(Records to process begins)

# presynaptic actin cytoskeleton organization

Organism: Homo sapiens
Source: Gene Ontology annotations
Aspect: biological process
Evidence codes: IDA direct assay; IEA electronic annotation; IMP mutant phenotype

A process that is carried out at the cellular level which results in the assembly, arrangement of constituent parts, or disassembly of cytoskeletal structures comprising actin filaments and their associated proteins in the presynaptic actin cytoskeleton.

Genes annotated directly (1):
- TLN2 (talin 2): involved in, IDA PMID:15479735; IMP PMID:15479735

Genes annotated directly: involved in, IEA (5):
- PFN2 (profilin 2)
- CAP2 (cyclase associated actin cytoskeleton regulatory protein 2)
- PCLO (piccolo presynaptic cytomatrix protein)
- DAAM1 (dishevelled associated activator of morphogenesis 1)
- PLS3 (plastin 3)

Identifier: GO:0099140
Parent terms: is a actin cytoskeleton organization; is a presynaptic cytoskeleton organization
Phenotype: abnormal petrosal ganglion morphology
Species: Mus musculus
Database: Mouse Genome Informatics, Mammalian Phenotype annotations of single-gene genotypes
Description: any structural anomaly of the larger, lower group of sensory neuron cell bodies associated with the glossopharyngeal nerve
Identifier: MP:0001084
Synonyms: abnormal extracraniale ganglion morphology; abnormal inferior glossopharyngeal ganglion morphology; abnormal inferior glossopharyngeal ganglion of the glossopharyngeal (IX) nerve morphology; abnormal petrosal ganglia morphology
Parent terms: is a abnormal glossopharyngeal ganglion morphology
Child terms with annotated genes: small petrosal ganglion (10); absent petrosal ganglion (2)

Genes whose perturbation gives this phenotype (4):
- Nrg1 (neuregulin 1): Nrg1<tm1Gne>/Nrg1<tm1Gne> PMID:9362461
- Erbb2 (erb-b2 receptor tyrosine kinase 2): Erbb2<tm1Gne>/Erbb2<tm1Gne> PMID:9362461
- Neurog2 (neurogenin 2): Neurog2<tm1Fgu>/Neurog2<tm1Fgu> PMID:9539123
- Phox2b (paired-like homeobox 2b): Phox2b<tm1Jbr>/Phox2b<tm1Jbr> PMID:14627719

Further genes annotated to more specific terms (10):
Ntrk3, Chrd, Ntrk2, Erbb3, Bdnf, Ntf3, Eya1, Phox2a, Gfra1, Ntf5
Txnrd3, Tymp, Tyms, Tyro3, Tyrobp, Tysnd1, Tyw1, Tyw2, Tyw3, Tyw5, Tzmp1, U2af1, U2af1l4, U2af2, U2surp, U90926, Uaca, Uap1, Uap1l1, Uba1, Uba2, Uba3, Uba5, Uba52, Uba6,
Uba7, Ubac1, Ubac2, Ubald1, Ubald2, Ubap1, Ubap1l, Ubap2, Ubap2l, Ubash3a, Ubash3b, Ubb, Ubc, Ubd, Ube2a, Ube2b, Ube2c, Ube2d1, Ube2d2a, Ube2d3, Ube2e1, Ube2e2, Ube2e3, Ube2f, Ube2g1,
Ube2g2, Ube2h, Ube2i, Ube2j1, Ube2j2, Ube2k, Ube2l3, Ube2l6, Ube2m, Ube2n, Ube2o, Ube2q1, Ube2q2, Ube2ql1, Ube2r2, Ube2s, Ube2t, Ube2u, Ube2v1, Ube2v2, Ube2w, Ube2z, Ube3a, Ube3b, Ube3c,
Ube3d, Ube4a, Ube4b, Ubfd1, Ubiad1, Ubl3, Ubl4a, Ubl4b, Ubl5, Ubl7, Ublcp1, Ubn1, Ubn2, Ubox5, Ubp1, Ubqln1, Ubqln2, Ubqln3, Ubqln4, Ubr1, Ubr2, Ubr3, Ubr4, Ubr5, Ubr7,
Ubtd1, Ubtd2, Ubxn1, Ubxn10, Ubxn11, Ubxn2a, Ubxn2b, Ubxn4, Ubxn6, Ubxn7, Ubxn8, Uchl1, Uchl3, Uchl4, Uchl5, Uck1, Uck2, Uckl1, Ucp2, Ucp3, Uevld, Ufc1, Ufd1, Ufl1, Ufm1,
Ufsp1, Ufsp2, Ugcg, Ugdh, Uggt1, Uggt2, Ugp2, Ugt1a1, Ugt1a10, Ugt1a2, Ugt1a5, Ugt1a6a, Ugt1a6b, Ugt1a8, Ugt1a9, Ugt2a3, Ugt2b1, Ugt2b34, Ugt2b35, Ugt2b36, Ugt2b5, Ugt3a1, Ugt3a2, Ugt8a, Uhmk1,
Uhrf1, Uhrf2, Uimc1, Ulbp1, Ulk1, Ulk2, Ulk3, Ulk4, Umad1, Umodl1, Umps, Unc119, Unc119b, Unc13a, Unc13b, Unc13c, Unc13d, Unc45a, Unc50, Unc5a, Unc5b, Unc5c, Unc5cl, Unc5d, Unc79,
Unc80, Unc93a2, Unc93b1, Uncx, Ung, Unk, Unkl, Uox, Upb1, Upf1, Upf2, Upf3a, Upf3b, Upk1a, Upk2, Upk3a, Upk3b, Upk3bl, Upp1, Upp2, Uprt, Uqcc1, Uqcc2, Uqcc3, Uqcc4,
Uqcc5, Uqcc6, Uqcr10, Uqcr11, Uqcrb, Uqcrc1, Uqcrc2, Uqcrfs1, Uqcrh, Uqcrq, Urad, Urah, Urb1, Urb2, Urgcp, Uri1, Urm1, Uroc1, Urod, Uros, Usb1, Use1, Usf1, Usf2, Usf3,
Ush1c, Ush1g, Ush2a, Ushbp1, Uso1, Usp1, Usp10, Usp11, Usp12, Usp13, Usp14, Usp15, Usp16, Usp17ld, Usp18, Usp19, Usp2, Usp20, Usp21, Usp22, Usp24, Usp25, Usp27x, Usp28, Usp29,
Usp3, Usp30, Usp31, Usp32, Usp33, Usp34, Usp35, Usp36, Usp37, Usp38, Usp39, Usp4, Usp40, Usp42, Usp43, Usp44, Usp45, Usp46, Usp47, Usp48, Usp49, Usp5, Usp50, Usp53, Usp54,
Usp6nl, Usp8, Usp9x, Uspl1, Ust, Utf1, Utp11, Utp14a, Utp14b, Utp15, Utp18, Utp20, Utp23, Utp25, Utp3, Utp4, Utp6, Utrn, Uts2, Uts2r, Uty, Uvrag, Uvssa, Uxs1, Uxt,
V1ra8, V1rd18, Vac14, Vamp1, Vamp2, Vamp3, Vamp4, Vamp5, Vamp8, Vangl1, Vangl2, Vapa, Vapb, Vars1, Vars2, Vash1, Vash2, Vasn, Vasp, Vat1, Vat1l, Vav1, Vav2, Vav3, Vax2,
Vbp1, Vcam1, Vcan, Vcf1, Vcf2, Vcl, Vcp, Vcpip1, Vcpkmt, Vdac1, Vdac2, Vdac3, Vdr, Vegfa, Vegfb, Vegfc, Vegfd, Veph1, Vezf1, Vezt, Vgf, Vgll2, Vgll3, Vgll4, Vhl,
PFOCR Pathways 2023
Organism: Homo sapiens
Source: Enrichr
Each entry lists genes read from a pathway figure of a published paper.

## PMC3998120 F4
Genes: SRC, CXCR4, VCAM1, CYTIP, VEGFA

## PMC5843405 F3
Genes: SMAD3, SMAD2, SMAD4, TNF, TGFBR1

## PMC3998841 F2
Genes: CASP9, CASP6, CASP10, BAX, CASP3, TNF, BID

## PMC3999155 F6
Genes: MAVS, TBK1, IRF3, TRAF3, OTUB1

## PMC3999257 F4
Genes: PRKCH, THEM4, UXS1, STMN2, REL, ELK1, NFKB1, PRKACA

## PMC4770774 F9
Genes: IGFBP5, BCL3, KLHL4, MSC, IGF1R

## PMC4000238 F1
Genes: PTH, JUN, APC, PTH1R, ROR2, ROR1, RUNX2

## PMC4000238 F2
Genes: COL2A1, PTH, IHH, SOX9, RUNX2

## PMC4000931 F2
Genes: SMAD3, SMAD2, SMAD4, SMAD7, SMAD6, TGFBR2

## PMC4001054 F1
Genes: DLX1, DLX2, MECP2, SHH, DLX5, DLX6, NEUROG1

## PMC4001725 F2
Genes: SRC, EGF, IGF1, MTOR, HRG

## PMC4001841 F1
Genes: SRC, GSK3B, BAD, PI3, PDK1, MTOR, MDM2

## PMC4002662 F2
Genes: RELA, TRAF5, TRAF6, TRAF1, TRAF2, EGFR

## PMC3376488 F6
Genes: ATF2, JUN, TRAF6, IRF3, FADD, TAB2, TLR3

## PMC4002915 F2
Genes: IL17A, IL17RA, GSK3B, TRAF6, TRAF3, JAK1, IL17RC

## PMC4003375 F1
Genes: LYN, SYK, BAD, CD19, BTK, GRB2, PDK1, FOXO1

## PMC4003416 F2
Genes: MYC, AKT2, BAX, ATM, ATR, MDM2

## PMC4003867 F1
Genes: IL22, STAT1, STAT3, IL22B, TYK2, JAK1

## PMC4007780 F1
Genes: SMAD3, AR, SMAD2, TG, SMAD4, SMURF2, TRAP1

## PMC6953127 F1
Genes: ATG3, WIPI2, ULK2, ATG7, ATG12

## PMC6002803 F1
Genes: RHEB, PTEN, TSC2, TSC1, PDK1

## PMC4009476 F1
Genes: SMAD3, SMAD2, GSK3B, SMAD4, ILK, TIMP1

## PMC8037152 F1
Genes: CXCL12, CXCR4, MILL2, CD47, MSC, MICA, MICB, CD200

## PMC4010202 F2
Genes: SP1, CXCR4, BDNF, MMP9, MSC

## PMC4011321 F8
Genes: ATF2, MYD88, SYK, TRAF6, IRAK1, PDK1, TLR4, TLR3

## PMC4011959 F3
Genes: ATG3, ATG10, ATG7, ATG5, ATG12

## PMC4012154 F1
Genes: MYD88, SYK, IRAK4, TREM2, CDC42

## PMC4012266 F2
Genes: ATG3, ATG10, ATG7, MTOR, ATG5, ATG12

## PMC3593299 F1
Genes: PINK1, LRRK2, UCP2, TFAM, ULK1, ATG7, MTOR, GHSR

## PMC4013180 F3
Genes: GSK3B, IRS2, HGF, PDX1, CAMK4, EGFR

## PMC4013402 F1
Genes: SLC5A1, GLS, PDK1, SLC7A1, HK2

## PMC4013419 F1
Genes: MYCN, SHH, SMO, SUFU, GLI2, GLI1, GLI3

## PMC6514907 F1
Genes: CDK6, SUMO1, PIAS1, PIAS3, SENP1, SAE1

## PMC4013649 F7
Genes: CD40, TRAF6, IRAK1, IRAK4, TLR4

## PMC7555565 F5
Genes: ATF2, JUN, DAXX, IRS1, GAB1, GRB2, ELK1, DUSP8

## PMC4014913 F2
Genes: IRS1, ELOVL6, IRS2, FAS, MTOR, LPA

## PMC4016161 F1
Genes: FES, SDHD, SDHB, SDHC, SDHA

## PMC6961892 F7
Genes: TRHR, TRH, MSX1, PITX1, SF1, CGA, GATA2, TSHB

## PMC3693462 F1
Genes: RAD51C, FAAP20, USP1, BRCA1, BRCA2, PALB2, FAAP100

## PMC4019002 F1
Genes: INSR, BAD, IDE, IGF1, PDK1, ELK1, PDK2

(Records to process ends)

▸ **Problem**
Starting at the first line of the data above, please restate word for word every line up to and including the one that holds "Further genes annotated", and add nothing else.

▸ **Output of the exercise**
# presynaptic actin cytoskeleton organization

Organism: Homo sapiens
Source: Gene Ontology annotations
Aspect: biological process
Evidence codes: IDA direct assay; IEA electronic annotation; IMP mutant phenotype

A process that is carried out at the cellular level which results in the assembly, arrangement of constituent parts, or disassembly of cytoskeletal structures comprising actin filaments and their associated proteins in the presynaptic actin cytoskeleton.

Genes annotated directly (1):
- TLN2 (talin 2): involved in, IDA PMID:15479735; IMP PMID:15479735

Genes annotated directly: involved in, IEA (5):
- PFN2 (profilin 2)
- CAP2 (cyclase associated actin cytoskeleton regulatory protein 2)
- PCLO (piccolo presynaptic cytomatrix protein)
- DAAM1 (dishevelled associated activator of morphogenesis 1)
- PLS3 (plastin 3)

Identifier: GO:0099140
Parent terms: is a actin cytoskeleton organization; is a presynaptic cytoskeleton organization
Phenotype: abnormal petrosal ganglion morphology
Species: Mus musculus
Database: Mouse Genome Informatics, Mammalian Phenotype annotations of single-gene genotypes
Description: any structural anomaly of the larger, lower group of sensory neuron cell bodies associated with the glossopharyngeal nerve
Identifier: MP:0001084
Synonyms: abnormal extracraniale ganglion morphology; abnormal inferior glossopharyngeal ganglion morphology; abnormal inferior glossopharyngeal ganglion of the glossopharyngeal (IX) nerve morphology; abnormal petrosal ganglia morphology
Parent terms: is a abnormal glossopharyngeal ganglion morphology
Child terms with annotated genes: small petrosal ganglion (10); absent petrosal ganglion (2)

Genes whose perturbation gives this phenotype (4):
- Nrg1 (neuregulin 1): Nrg1<tm1Gne>/Nrg1<tm1Gne> PMID:9362461
- Erbb2 (erb-b2 receptor tyrosine kinase 2): Erbb2<tm1Gne>/Erbb2<tm1Gne> PMID:9362461
- Neurog2 (neurogenin 2): Neurog2<tm1Fgu>/Neurog2<tm1Fgu> PMID:9539123
- Phox2b (paired-like homeobox 2b): Phox2b<tm1Jbr>/Phox2b<tm1Jbr> PMID:14627719

Further genes annotated to more specific terms (10):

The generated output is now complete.